AGORA2 Bifidobacterium breve DSM 20213: Vitamin B6 metabolism
Organism: Bifidobacterium breve DSM 20213
8 reactions and 10 genes.

reaction | equation | compartment | EC | gene rule | PMID
E4PD: Erythrose 4-phosphate dehydrogenase | D-Erythrose 4-phosphate + H2O + NAD+ <=> 4-Phospho-D-erythronate + 2 H+ + NADH | cytosol | 1.2.1.72 | 518634.7.1838.peg | -
PERD: Erythronate 4-phosphate (4per) dehydrogenase | 4-Phospho-D-erythronate + NAD+ <=> H+ + NADH + 2-Oxo-3-hydroxy-4-phosphobutanoate | cytosol | 1.1.1.290 | 518634.7.1678_4.peg or 518634.7.1738_4.peg | -
OHPBAT: O-Phospho-4-hydroxy-L-threonine:2-oxoglutarate aminotransferase | L-glutamate + 2-Oxo-3-hydroxy-4-phosphobutanoate <=> 2-Oxoglutarate + O-Phospho-4-hydroxy-L-threonine | cytosol | 2.6.1.52 | 518634.7.1492.peg | -
4HTHRS: 4-Hydroxy-L-threonine synthase | H2O + O-Phospho-4-hydroxy-L-threonine => 4-Hydroxy-L-threonine + phosphate | cytosol | 4.2.3.1 | thrC or thrC | -
PLPS: Pyridoxine biosynthesis glutamine amidotransferase | Glyceraldehyde 3-phosphate + L-glutamine + D-ribulose 5-phosphate(2-) => L-glutamate + 3 H2O + H+ + phosphate + Pyridoxal 5-phosphate | cytosol | 2.4.2.- | pdxT or pdxS | -
PYDAMK: Pyridoxamine Kinase | ATP + Pyridoxamine => ADP + H+ + Pyridoxamine 5-phosphate | cytosol | 2.7.1.35 | BBBR_RS03925 or (BBBR_RS08950 or BBBR_RS08950) | -
PYDXK: Pyridoxal Kinase | ATP + Pyridoxal => ADP + H+ + Pyridoxal 5-phosphate | cytosol | 2.7.1.35 | 518634.7.849_11.peg | -
PYDXNK: Pyridoxine Kinase | ATP + Pyridoxine => ADP + H+ + Pyridoxine 5-phosphate | cytosol | 2.7.1.35 | BBBR_RS03925 or (BBBR_RS08950 or BBBR_RS08950) | -

Genes: thrC, 518634.7.1838.peg, 518634.7.1492.peg, 518634.7.1678_4.peg, 518634.7.1738_4.peg, pdxT, pdxS, BBBR_RS03925, BBBR_RS08950, 518634.7.849_11.peg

- - - - - - -

### Try it
In the entries above, the lines from the one bearing "4HTHRS: 4-Hydroxy-L-threonine synthase" up to and including the one bearing "PYDXK: Pyridoxal Kinase" should be transcribed exactly; no other line is wanted.

### Written answer
4HTHRS: 4-Hydroxy-L-threonine synthase | H2O + O-Phospho-4-hydroxy-L-threonine => 4-Hydroxy-L-threonine + phosphate | cytosol | 4.2.3.1 | thrC or thrC | -
PLPS: Pyridoxine biosynthesis glutamine amidotransferase | Glyceraldehyde 3-phosphate + L-glutamine + D-ribulose 5-phosphate(2-) => L-glutamate + 3 H2O + H+ + phosphate + Pyridoxal 5-phosphate | cytosol | 2.4.2.- | pdxT or pdxS | -
PYDAMK: Pyridoxamine Kinase | ATP + Pyridoxamine => ADP + H+ + Pyridoxamine 5-phosphate | cytosol | 2.7.1.35 | BBBR_RS03925 or (BBBR_RS08950 or BBBR_RS08950) | -
PYDXK: Pyridoxal Kinase | ATP + Pyridoxal => ADP + H+ + Pyridoxal 5-phosphate | cytosol | 2.7.1.35 | 518634.7.849_11.peg | -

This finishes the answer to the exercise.